When the Etne area became ice-free toward the end of the last Ice Age, the sea level rose to about 70 metres higher than today, since the ice had been pressing down the land. Just below Håfoss, in the blue clay on what earlier had been seafloor, shells have been discovered that lived about 14 000 years ago.
Stordalen was probably ice-free for a while before the glacier arrived at Håfoss. As it proceeded, the meltwater rivers carried large quantities of sand and gravel out into the fjord. The sloping layers (known as forset beds) and top layers (topset beds) that were laid down then, about 13 5000 years ago, and which we can see today in the gravel quarry by Nord River, filled the fjord all the way up to sea level in a big delta in front of the glacier. By this time the sea level had risen several more metres and it stood ca. 80 metres higher than today.
About 1000 years later, during the cold period known as the Younger Dryas, the glacier advanced again both in Stordalen and Litledalen, and spread out over parts of the delta, without the delta sediment being shoved away. The tongues of the glaciers from Stordalen and Litledalen just about reached each other about 12 3000 years ago, and they deposited end moraines in two arcs from Austreim to Steine.
Toward the end of the Younger Dryas the valley glaciers had one final spurt. The side moraines from this last ice advance come into view especially well in the landscape to the north of the agricultural college in Etne.

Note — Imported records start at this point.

1A01_fsa_assembly_RAST_fbamodel_SEED_model (ashi198/FBA_analysis): Starch and sucrose metabolism
Organism: an organism or community that the file does not name
8 reactions and 7 genes.
The model file names no subsystems; reactions are grouped by the subsystem or pathway that their identifiers have in BiGG, VMH, KEGG or MetaCyc.

1. ATP alpha D glucose 1 phosphate adenylyltransferase, EC 2.7.7.27
   ATP + Glucose-1-phosphate => PPi + ADPglucose  (cytosol_0)
   Genes: 1A01.fsa_assembly.RAST.CDS.1904 or 1A01.fsa_assembly.RAST.CDS.4284

2. Maltose phosphate 1 beta D glucosyltransferase, EC 2.4.1.8
   Phosphate + Maltose <=> D-Glucose + beta-D-Glucose 1-phosphate  (cytosol_0)
   Genes: 1A01.fsa_assembly.RAST.CDS.4320

3. Amylomaltase (maltotetraose), EC 2.4.1.25, 2.4.1.8, 3.2.1.20
   Maltose + Maltotetraose <=> D-Glucose + Maltopentaose  (cytosol_0)
   Genes: 1A01.fsa_assembly.RAST.CDS.4319

4. Amylomaltase (maltopentaose), EC 2.4.1.25, 2.4.1.8, 3.2.1.20
   Maltose + Maltopentaose <=> D-Glucose + Maltohexaose  (cytosol_0)
   Genes: 1A01.fsa_assembly.RAST.CDS.4319

5. alpha,alpha-Trehalose-6-phosphate phosphoglucohydrolase, EC 3.2.1.122, 3.2.1.93
   H2O + Trehalose 6-phosphate <=> D-Glucose + D-glucose-6-phosphate  (cytosol_0)
   Genes: 1A01.fsa_assembly.RAST.CDS.1514

6. Amylomaltase (maltotriose), EC 2.4.1.25, 2.4.1.8, 3.2.1.20
   Maltose + Amylotriose <=> D-Glucose + Maltotetraose  (cytosol_0)
   Genes: 1A01.fsa_assembly.RAST.CDS.4319

7. beta-D-Glucose 1-phosphate 1,6-phosphomutase, EC 5.4.2.6
   beta-D-Glucose 1-phosphate <=> beta-D-Glucose 6-phosphate  (cytosol_0)
   Genes: 1A01.fsa_assembly.RAST.CDS.2162

8. cellobiose glucohydrolase, EC 3.2.1.21, 3.2.1.74
   H2O + CELB => 2 D-Glucose  (cytosol_0)
   Genes: 1A01.fsa_assembly.RAST.CDS.1191
AGORA2 Klebsiella pneumoniae subsp pneumoniae KPNIH8: Valine, leucine, and isoleucine metabolism
Organism: Klebsiella pneumoniae subsp pneumoniae KPNIH8
36 reactions and 53 genes.
Reactions are grouped by the subsystem they have in other AGORA2 strains.

reaction | equation | compartment | EC | gene rule | PMID
23DHMPO: (R)-2,3-Dihydroxy-3-methylpentanoate:NADP+ oxidoreductase | (R)-2,3-Dihydroxy-3-methylpentanoate + Nicotinamide adenine dinucleotide phosphate <-> (R)-3-Hydroxy-3-methyl-2-oxopentanoate + proton + Nicotinamide adenine dinucleotide phosphate - reduced | cytoplasm | 1.1.1.86 | KPNIH8_RS02140 or WP_002883178.1 or KPNIH8_RS02140 or WP_002883178.1 | -
2AHBUTI: (S)-2-Aceto-2-hydroxybutanoate isomerase | (S)-2-Aceto-2-hydroxybutanoate <-> (R)-3-Hydroxy-3-methyl-2-oxopentanoate | cytoplasm | 1.1.1.86, 5.4.99.3 | KPNIH8_RS02140 or WP_002883178.1 or WP_002883178.1 or KPNIH8_RS02140 | -
ACOADH2: acyl-CoA dehydrogenase (Isobutiryl-CoA) | 2 isobutyryl-CoA(4-) + O2 -> 2 2-Methylprop-2-enoyl-CoA + 2 Water | cytoplasm | 1.3.8.1 | KPNIH8_RS06045 or KPNIH8_RS15550 | -
AHCVL: L-2-aminohexanedioate:L-cysteine:L-valine ligase (AMP-forming, valine-inverting) | L-2-aminoadipate(1-) + 3 ATP + L-cysteine + Water + L-valine <-> 3 AMP + delta(L-2-Aminoadipyl)-L-cysteinyl-D-valine + 3 proton + 3 Diphosphate | cytoplasm | - | WP_002916600.1 | -
ALAM: (2S)-alpha-Leucine 2,3-aminomutase | L-leucine <-> (3R)-beta-Leucine | cytoplasm | - | WP_002893882.1 or KPNIH8_RS26990 | -
DHAD1: dihydroxy-acid dehydratase (2,3-dihydroxy-3-methylbutanoate) | (R)-2,3-Dihydroxy-3-methylbutanoate -> 3-methyl-2-oxobutanoate + Water | cytoplasm | 4.2.1.9 | KPNIH8_RS02125 or WP_002883173.1 | -
3MOBS: 3-methyl-2-oxobutanoate synthase | 3-Carboxy-3-hydroxy-4-methylpentanoate + Coenzyme A + proton <-> 3-methyl-2-oxobutanoate + Acetyl-CoA + Water | cytoplasm | 2.3.3.13, 4.1.3.12 | WP_002914344.1 or KPNIH8_RS19090 or WP_002888490.1 or KPNIH8_RS20210 | -
VALTA: Valine Transaminase | 2-Oxoglutarate + L-valine <-> 3-methyl-2-oxobutanoate + L-glutamate | cytoplasm | 2.6.1.42, 2.6.1.6 | KPNIH8_RS02120 | -
VPAMTr: Valine-pyruvate aminotransferase, reversible | Pyruvate + L-valine <-> 3-methyl-2-oxobutanoate + L-alanine | cytoplasm | 2.6.1.66 | KPNIH8_RS07265 | -
ILETA: Isoleucine Transaminase | 2-Oxoglutarate + L-isoleucine <-> 3-methyl-2-oxopentanoate + L-glutamate | cytoplasm | 2.6.1.42 | KPNIH8_RS02120 | -
OIVD3: 2-oxoisovalerate dehydrogenase (acylating; 3-methyl-2-oxopentanoate) | 3-methyl-2-oxopentanoate + Coenzyme A + Nicotinamide adenine dinucleotide -> 2-methylbutanoyl-CoA(4-) + Carbon dioxide + Nicotinamide adenine dinucleotide - reduced | cytoplasm | 1.2.1.25 | - | -
ACOAD20: (S)-2-methylbutanoyl-CoA:oxygen 2,3-oxidoreductase | 2 2-methylbutanoyl-CoA(4-) + O2 -> 2 2-methylcrotonoyl-CoA(4-) + 2 Water | cytoplasm | 1.3.8.1 | KPNIH8_RS15550 or KPNIH8_RS06045 | -
LEUTA: Leucine Transaminase | 2-Oxoglutarate + L-leucine <-> 4-methyl-2-oxopentanoate + L-glutamate | cytoplasm | 2.6.1.42, 2.6.1.6, 2.6.1.67 | KPNIH8_RS02120 | -
OIVD1r: 2-oxoisovalerate dehydrogenase (acylating; 4-methyl-2-oxopentaoate) | 4-methyl-2-oxopentanoate + Coenzyme A + Nicotinamide adenine dinucleotide <-> Carbon dioxide + Isovaleryl-CoA + Nicotinamide adenine dinucleotide - reduced | cytoplasm | 1.2.1.25 | - | -
ACOAD8: 3-Methylbutanoyl-CoA:(acceptor) 2,3-oxidoreductase | Flavin adenine dinucleotide oxidized + Isovaleryl-CoA <-> 3-methylbut-2-enoyl-CoA(4-) + Flavin adenine dinucleotide reduced | cytoplasm | 1.3.8.4 | WP_004152018.1 or WP_004151338.1 or KPNIH8_RS21265 or KPNIH8_RS21275 | -
DHAD2: Dihydroxy-acid dehydratase (2,3-dihydroxy-3-methylpentanoate) | (R)-2,3-Dihydroxy-3-methylpentanoate -> 3-methyl-2-oxopentanoate + Water | cytoplasm | 4.2.1.9 | WP_002883173.1 or KPNIH8_RS02125 | -
HIBD: 3 hydroxyisobutyrate dehydrogenase | 3-hydroxy-2-methylpropanoate + Nicotinamide adenine dinucleotide -> 2-methyl-3-oxopropanoate + proton + Nicotinamide adenine dinucleotide - reduced | cytoplasm | 1.1.1.31 | WP_004151610.1 or WP_071526697.1 or KPNIH8_RS26700 or KPNIH8_RS06980 or KPNIH8_RS22075 or WP_004151610.1 | -
MMSAD1: methylmalonate-semialdehyde dehydrogenase | 2-methyl-3-oxopropanoate + Coenzyme A + Nicotinamide adenine dinucleotide -> Carbon dioxide + Nicotinamide adenine dinucleotide - reduced + Propanoyl-CoA | cytoplasm | 1.2.1.27 | KPNIH8_RS12030 | -
IPMD2: (2R,3S)-3-methylmalate:NAD+ oxidoreductase | D-erythro-3-Methylmalate + Nicotinamide adenine dinucleotide -> 2-Oxobutanoate + Carbon dioxide + Nicotinamide adenine dinucleotide - reduced | cytoplasm | - | KPNIH8_RS20205 or WP_002888487.1 | -
ACHBPL: (S)-2-Aceto-2-hydroxybutanoate pyruvate-lyase (carboxylating) | 2-Oxobutanoate + Hydroxy ethyl Thiamin diphosphate <-> (S)-2-Aceto-2-hydroxybutanoate + Thiamine diphosphate | cytoplasm | 2.2.1.6 | ((WP_002888536.1 or KPNIH8_RS20225 or KPNIH8_RS10035 or KPNIH8_RS02115) and (KPNIH8_RS20220 or KPNIH8_RS10040 or KPNIH8_RS02110)) or WP_002915043.1 or WP_004151180.1 | -
ACLS_a: pyruvatethiamin diphosphate acetaldehydetransferase | proton + Pyruvate + Thiamine diphosphate -> Carbon dioxide + Hydroxy ethyl Thiamin diphosphate | cytoplasm | 2.2.1.6 | KPNIH8_RS26610 or ((KPNIH8_RS20225 or KPNIH8_RS02115 or KPNIH8_RS10035 or WP_002888536.1) and (KPNIH8_RS02110 or KPNIH8_RS10040 or KPNIH8_RS20220)) or KPNIH8_RS22050 or KPNIH8_RS20400 or WP_004151180.1 or WP_002915043.1 or KPNIH8_RS26610 | -
ACLS_b: 2-Acetolactate pyruvate-lyase (carboxylating) | (S)-2-Acetolactate + Thiamine diphosphate <-> Hydroxy ethyl Thiamin diphosphate + Pyruvate | cytoplasm | 2.2.1.6 | ((WP_002888536.1 or KPNIH8_RS20225 or KPNIH8_RS02115 or KPNIH8_RS10035) and (KPNIH8_RS20220 or KPNIH8_RS02110 or KPNIH8_RS10040)) or KPNIH8_RS22050 or WP_002915043.1 or WP_004151180.1 | -
ACLS: acetolactate synthase | proton + 2 Pyruvate -> (S)-2-Acetolactate + Carbon dioxide | cytoplasm | 2.2.1.6 | WP_004151180.1 or WP_002915043.1 | -
ALACI: (S)-2-Acetolactate isomerase | (S)-2-Acetolactate <-> 2-Oxo-3-hydroxyisovalerate | cytoplasm | 5.4.99.3, 1.1.1.86 | WP_002883178.1 or KPNIH8_RS02140 | -
KARA3: ketol-acid reductoisomerase (2,3-dihydroxy-3-methylbutanoate) | (R)-2,3-Dihydroxy-3-methylbutanoate + Nicotinamide adenine dinucleotide phosphate <-> 2-Oxo-3-hydroxyisovalerate + proton + Nicotinamide adenine dinucleotide phosphate - reduced | cytoplasm | 1.1.1.86 | WP_002883178.1 or KPNIH8_RS02140 or WP_002883178.1 or KPNIH8_RS02140 | -
KARA1: ketol-acid reductoisomerase (2,3-dihydroxy-3-methylbutanoate) | (R)-2,3-Dihydroxy-3-methylbutanoate + Nicotinamide adenine dinucleotide phosphate <-> (S)-2-Acetolactate + proton + Nicotinamide adenine dinucleotide phosphate - reduced | cytoplasm | 1.1.1.86 | KPNIH8_RS02140 or WP_002883178.1 or WP_002883178.1 or KPNIH8_RS02140 | -
LPAMS: Lipoamide synthase | S-Acetyldihydrolipoamide + Thiamine diphosphate -> Hydroxy ethyl Thiamin diphosphate + lipoamide | cytoplasm | 1.2.4.1 | KPNIH8_RS20400 | -
IPMDr: 3-isopropylmalate dehydrogenase (EC 1.1.1.85) | 3-Carboxy-2-hydroxy-4-methylpentanoate + Nicotinamide adenine dinucleotide <-> 3-Carboxy-4-methyl-2-oxopentanoate + proton + Nicotinamide adenine dinucleotide - reduced | cytoplasm | 1.1.1.85 | WP_002888487.1 or KPNIH8_RS20205 or WP_002888487.1 or KPNIH8_RS20205 | -
OMCDC: 2-Oxo-4-methyl-3-carboxypentanoate decarboxylation | 3-Carboxy-4-methyl-2-oxopentanoate + proton -> 4-methyl-2-oxopentanoate + Carbon dioxide | cytoplasm | 1.1.1.85 | KPNIH8_RS20205 or WP_002888487.1 | -
IPPMIa: 3-isopropylmalate dehydratase | 3-Carboxy-2-hydroxy-4-methylpentanoate <-> 2-Isopropylmaleate + Water | cytoplasm | 4.2.1.33 | KPNIH8_RS20195 or KPNIH8_RS00580 or WP_002888481.1 or WP_002888484.1 or KPNIH8_RS20200 or ((KPNIH8_RS20200 or WP_002888484.1) and (KPNIH8_RS20195 or KPNIH8_RS00580 or WP_002888481.1)) | -
IPPMIb: 2-isopropylmalate hydratase | 2-Isopropylmaleate + Water <-> 3-Carboxy-3-hydroxy-4-methylpentanoate | cytoplasm | 4.2.1.33 | WP_002888481.1 or KPNIH8_RS00580 or KPNIH8_RS20195 or KPNIH8_RS20200 or WP_002888484.1 or ((KPNIH8_RS00580 or WP_002888481.1 or KPNIH8_RS20195) and (KPNIH8_RS20200 or WP_002888484.1)) | -
MACCOAT: 2-Methylacetyl-CoA thiolase | 2-methylacetoacetyl-CoA(4-) + Coenzyme A -> Acetyl-CoA + Propanoyl-CoA | cytoplasm | 2.3.1.16 | KPNIH8_RS06975 or KPNIH8_RS26695 or KPNIH8_RS14250 or WP_004151639.1 or KPNIH8_RS22080 or KPNIH8_RS17530 | -
MMCOAHL: (2R,3S)-2-methylmalyl-CoA hydro-lyase (2-methylfumaryl-CoA-forming) | L-erythro-3-Methylmalyl-CoA <-> Water + proton + Mesaconyl-CoA | cytoplasm | - | KPNIH8_RS06980 or KPNIH8_RS26700 | -
MMSAD2: methylmalonate-semialdehyde dehydrogenase (propanol) | Coenzyme A + Nicotinamide adenine dinucleotide + Propanal -> proton + Nicotinamide adenine dinucleotide - reduced + Propanoyl-CoA | cytoplasm | 1.2.1.27 | KPNIH8_RS17260 | -
MMSAD3: methylmalonate-semialdehyde dehydrogenase (malonic semialdehyde) | Coenzyme A + 3-oxopropanoate + Nicotinamide adenine dinucleotide -> Acetyl-CoA + Carbon dioxide + Nicotinamide adenine dinucleotide - reduced | cytoplasm | 1.2.1.27 | KPNIH8_RS12030 | -
OCOAT1: 3-oxoacid CoA-transferase (Succinyl-CoA: acetoacetate) | Acetoacetate + Succinyl-CoA -> Acetoacetyl-CoA + Succinate | cytoplasm | 2.8.3.5 | KPNIH8_RS22085 or KPNIH8_RS22090 | -

Genes: KPNIH8_RS02140, WP_002883178.1, WP_002914344.1, KPNIH8_RS19090, WP_002888490.1, KPNIH8_RS20210, WP_002888536.1, KPNIH8_RS20225, KPNIH8_RS10035, KPNIH8_RS02115, KPNIH8_RS20220, KPNIH8_RS10040, KPNIH8_RS02110, WP_002915043.1, WP_004151180.1, KPNIH8_RS26610, KPNIH8_RS22050, KPNIH8_RS20400, KPNIH8_RS15550, KPNIH8_RS06045, WP_004152018.1, WP_004151338.1, KPNIH8_RS21265, KPNIH8_RS21275, WP_002916600.1, WP_002893882.1, KPNIH8_RS26990, KPNIH8_RS02125, WP_002883173.1, WP_004151610.1, WP_071526697.1, KPNIH8_RS26700, KPNIH8_RS06980, KPNIH8_RS22075, KPNIH8_RS02120, KPNIH8_RS20205, WP_002888487.1, KPNIH8_RS20195, KPNIH8_RS00580, WP_002888481.1, WP_002888484.1, KPNIH8_RS20200, KPNIH8_RS06975, KPNIH8_RS26695, KPNIH8_RS14250, WP_004151639.1, KPNIH8_RS22080, KPNIH8_RS17530, KPNIH8_RS12030, KPNIH8_RS17260, KPNIH8_RS22085, KPNIH8_RS22090, KPNIH8_RS07265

The climate grew milder about 11 500 years ago, and the glaciers began to melt. During a short period small lakes were formed between the glaciers and the delta flats. Fine-grained sediments were deposited, layered glacial sea sediments, that we now find in Londsalen, between Håfoss and Austreim, as thin layers of alternating silt and sand.
The glaciers then disappeared, and when the weight of the ice was gone, the land rose. The rivers carved down through the large terraces and transported sediments to ever lower delta flats out in the fjord.
Eventually, large river plains were formed by the meandering rivers that continually carved new channels as they simultaneously deposited sand and gravel on their journey to the sea.